═══ Task material
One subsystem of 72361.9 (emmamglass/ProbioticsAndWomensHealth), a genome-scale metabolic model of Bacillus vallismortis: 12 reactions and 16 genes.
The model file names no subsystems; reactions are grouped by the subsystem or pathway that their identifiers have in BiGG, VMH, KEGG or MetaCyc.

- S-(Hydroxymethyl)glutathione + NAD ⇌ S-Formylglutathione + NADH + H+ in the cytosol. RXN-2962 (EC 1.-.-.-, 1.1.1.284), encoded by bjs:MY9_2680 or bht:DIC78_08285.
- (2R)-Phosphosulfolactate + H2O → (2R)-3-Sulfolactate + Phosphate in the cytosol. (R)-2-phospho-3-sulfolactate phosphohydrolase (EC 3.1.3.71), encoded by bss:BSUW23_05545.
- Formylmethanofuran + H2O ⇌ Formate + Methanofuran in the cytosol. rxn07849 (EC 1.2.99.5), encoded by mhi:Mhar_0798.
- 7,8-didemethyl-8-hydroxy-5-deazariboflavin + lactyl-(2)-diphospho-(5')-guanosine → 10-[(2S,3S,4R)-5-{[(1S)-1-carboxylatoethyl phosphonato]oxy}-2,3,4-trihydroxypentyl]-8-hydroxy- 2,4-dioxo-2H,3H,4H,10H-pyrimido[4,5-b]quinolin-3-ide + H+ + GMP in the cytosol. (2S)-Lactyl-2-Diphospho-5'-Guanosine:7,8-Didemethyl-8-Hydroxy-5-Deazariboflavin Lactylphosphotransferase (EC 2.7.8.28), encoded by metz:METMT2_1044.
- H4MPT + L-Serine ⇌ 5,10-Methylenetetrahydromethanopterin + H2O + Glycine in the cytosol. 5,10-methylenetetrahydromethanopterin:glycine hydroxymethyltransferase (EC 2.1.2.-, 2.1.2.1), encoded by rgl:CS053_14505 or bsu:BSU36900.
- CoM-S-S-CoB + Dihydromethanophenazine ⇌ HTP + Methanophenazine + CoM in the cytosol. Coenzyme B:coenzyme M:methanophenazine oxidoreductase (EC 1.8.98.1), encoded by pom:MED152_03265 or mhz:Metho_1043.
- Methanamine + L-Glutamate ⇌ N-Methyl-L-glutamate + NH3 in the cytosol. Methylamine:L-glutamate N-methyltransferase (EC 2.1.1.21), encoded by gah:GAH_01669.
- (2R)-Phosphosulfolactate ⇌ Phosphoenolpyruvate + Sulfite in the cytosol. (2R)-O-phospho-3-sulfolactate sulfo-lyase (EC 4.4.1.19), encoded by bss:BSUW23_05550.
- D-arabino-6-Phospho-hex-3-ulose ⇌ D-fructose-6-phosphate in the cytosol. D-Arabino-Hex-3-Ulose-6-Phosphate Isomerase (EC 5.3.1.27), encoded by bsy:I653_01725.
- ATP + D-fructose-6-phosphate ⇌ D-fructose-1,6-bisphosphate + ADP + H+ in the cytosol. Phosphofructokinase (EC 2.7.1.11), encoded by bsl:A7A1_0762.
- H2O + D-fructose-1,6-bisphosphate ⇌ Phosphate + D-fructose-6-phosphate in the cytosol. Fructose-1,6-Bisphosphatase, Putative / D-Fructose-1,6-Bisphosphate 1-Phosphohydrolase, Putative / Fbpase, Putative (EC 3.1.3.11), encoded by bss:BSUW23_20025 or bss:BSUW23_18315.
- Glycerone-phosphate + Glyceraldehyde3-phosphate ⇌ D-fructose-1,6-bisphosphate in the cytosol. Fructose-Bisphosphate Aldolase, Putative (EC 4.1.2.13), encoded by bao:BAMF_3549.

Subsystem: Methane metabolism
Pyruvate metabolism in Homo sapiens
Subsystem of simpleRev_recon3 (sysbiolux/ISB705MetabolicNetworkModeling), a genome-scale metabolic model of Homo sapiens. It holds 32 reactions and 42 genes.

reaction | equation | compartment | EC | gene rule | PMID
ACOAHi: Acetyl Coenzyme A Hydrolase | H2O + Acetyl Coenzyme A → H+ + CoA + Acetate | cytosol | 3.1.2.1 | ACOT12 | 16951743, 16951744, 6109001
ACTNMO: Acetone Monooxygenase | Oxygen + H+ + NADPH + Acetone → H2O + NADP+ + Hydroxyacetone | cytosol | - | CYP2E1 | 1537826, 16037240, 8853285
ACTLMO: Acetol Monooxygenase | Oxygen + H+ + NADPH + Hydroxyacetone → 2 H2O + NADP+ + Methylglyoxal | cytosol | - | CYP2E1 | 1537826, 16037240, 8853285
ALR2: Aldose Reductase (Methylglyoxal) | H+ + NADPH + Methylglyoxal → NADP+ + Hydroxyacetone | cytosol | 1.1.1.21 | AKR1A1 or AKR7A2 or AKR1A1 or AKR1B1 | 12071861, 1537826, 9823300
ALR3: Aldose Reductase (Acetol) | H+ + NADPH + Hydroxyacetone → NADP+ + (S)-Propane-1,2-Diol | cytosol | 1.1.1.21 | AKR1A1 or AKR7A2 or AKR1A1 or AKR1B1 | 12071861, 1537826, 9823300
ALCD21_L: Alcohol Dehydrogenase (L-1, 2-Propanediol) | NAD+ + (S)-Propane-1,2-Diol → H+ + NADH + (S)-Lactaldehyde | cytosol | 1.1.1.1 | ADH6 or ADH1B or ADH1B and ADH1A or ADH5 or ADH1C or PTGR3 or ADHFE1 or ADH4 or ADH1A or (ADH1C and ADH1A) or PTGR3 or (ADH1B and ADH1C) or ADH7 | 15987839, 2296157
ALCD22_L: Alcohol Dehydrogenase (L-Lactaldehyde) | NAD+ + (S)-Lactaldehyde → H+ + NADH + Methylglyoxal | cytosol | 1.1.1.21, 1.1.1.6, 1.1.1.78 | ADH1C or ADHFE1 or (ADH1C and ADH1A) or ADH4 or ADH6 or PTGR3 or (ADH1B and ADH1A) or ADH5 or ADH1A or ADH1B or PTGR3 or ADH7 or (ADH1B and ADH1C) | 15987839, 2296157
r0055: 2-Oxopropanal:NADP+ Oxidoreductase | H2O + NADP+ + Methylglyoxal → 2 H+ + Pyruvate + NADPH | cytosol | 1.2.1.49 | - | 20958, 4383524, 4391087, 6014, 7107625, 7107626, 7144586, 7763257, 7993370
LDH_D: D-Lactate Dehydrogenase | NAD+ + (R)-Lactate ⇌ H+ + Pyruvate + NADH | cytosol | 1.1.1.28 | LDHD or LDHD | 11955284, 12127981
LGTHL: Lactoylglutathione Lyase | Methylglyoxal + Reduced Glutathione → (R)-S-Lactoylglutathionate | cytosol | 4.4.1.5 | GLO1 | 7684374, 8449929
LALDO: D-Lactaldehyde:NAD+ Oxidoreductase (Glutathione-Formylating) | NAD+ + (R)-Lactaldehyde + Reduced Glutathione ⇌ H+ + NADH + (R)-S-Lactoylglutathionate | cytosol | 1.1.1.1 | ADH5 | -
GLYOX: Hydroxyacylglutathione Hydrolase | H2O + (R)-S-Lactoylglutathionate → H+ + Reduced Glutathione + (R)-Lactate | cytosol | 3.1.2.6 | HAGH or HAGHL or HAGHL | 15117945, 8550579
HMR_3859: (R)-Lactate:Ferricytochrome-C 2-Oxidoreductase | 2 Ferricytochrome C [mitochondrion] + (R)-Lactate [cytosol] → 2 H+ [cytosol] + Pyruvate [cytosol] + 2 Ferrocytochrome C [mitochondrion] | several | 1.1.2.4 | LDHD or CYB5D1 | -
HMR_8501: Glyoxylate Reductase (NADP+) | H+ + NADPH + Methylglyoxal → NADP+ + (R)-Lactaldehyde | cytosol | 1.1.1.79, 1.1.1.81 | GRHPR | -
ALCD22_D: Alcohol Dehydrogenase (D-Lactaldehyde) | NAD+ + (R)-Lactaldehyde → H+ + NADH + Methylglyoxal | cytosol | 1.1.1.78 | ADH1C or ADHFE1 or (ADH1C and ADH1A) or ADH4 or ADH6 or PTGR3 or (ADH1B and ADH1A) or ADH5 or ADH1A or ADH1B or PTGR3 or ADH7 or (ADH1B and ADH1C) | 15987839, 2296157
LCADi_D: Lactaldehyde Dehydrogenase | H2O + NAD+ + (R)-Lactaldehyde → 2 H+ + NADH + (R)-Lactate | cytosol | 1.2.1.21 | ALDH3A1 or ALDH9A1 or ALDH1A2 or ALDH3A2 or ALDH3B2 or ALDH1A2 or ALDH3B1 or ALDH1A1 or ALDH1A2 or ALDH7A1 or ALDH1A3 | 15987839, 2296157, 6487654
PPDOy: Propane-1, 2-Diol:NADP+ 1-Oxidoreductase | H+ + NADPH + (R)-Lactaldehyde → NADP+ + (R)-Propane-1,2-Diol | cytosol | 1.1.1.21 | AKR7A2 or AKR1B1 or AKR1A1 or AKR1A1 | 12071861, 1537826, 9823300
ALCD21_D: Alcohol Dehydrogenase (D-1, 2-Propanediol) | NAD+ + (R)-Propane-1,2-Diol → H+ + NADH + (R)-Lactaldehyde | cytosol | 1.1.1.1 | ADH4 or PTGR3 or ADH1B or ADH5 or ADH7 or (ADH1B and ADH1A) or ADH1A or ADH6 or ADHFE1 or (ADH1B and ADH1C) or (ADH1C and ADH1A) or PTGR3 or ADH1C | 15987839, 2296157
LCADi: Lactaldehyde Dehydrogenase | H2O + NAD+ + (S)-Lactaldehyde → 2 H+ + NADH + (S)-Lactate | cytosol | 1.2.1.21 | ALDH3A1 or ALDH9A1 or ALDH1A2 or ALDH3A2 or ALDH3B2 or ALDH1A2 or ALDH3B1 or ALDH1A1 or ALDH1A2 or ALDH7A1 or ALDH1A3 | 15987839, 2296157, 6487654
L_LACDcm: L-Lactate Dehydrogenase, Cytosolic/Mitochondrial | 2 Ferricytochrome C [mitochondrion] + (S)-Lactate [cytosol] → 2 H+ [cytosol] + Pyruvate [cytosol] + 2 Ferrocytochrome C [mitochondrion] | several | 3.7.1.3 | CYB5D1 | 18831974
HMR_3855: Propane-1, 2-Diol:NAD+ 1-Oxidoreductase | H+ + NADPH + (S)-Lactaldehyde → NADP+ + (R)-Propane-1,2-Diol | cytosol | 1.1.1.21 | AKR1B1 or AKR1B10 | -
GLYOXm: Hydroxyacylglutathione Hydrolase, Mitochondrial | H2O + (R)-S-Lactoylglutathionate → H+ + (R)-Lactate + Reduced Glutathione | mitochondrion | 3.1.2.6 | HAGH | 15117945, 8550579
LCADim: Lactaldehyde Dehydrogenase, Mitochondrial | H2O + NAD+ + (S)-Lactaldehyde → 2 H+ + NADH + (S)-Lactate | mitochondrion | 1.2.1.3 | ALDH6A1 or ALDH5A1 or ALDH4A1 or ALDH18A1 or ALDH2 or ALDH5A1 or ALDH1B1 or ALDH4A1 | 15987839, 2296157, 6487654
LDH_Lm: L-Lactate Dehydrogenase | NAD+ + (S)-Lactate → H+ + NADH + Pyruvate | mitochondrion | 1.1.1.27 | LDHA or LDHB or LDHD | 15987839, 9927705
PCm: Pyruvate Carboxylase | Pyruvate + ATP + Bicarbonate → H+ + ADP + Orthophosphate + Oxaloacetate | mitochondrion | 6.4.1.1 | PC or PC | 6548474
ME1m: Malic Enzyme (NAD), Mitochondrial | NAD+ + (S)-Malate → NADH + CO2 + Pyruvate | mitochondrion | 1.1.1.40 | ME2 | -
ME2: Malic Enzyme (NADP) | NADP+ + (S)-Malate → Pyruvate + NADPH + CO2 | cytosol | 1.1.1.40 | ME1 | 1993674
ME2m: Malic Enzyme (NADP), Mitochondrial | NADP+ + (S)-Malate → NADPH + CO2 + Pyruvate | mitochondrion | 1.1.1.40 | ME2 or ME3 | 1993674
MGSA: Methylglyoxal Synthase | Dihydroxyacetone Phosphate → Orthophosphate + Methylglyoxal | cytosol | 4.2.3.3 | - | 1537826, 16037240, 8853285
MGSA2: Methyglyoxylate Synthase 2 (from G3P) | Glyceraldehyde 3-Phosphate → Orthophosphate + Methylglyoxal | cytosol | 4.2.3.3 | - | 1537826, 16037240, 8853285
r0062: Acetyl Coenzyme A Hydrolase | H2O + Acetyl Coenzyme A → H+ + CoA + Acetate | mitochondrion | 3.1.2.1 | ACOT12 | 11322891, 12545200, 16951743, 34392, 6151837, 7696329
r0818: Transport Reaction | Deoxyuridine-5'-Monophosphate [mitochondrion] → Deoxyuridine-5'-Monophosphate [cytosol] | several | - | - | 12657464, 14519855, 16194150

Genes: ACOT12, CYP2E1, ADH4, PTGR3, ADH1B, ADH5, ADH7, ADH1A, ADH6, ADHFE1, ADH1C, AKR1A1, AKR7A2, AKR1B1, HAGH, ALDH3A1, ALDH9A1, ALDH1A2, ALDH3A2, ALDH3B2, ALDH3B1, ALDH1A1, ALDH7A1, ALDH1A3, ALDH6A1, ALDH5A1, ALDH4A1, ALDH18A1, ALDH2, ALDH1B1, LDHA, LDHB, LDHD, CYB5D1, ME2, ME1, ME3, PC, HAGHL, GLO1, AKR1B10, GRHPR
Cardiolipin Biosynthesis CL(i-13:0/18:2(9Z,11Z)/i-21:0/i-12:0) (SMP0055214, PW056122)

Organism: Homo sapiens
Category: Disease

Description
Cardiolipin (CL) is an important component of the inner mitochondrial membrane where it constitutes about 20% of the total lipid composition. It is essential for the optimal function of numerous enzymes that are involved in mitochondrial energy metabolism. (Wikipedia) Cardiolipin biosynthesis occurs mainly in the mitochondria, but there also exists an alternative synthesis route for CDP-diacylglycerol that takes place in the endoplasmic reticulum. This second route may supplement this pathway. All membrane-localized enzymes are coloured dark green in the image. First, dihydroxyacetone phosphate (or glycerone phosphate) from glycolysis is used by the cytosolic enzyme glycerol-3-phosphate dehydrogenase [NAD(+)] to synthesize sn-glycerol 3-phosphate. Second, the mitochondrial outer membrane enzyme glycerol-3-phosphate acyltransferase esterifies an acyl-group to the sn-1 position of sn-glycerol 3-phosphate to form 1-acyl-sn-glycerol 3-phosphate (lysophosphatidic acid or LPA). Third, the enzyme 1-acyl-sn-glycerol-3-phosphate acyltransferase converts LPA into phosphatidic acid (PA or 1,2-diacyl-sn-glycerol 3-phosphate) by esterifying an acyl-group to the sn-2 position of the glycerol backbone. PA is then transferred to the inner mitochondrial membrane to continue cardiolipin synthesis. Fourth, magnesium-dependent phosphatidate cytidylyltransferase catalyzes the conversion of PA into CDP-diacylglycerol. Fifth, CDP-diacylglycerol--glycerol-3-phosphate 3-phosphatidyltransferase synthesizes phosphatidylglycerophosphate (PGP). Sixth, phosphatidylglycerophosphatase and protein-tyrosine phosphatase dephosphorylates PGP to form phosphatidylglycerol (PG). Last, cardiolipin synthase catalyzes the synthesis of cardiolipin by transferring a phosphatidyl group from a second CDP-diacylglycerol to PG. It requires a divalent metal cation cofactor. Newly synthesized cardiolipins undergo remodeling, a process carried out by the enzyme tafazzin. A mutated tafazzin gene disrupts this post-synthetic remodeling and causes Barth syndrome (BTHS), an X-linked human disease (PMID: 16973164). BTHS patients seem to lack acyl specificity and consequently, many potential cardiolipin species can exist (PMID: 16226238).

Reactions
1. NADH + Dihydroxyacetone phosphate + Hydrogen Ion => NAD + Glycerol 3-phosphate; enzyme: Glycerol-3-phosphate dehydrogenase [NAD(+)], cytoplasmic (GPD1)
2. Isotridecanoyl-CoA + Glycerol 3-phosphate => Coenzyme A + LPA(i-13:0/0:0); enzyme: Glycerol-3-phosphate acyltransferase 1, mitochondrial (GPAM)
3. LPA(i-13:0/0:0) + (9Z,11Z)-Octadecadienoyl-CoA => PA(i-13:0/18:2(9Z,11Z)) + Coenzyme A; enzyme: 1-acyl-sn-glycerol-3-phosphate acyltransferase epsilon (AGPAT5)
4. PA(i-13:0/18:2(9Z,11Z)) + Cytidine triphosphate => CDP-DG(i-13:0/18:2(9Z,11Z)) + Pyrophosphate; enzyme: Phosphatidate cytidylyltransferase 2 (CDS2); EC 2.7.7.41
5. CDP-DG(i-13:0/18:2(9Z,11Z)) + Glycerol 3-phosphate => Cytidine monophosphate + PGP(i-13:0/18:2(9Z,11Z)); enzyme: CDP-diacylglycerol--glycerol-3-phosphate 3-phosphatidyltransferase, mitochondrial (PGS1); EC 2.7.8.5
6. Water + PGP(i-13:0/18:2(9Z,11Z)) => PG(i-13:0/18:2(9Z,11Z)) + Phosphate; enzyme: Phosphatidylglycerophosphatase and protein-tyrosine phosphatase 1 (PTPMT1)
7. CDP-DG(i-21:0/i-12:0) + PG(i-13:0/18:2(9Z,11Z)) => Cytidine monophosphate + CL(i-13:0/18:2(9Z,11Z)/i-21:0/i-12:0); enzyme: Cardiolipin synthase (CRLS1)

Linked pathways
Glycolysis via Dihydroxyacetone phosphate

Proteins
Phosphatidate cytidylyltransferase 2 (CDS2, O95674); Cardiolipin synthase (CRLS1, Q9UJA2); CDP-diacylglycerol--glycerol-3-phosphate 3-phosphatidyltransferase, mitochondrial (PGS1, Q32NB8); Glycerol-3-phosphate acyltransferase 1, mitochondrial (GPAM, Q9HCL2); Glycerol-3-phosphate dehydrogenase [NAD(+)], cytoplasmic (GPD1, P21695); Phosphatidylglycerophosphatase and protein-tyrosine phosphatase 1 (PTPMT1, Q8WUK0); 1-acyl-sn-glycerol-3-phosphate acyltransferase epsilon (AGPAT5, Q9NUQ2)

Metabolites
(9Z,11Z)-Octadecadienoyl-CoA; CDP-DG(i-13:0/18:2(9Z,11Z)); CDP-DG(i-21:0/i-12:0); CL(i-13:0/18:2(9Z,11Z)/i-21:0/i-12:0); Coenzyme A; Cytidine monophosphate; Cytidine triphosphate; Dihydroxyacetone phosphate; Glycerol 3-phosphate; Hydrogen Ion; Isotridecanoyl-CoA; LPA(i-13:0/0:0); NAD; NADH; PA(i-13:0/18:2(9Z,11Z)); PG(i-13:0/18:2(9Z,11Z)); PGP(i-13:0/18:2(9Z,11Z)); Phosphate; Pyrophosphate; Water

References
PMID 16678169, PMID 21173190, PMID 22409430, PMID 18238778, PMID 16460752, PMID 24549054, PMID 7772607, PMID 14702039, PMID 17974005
══════
_Work required:_
Of the entries above, repeat exactly the lines between the line with "Cardiolipin Biosynthesis CL(i-13:0/18:2(9Z,11Z)/i-21:0/i-12:0)" and the line with "Description", inclusive, and no others.

_Result:_
Cardiolipin Biosynthesis CL(i-13:0/18:2(9Z,11Z)/i-21:0/i-12:0) (SMP0055214, PW056122)

Organism: Homo sapiens
Category: Disease

Description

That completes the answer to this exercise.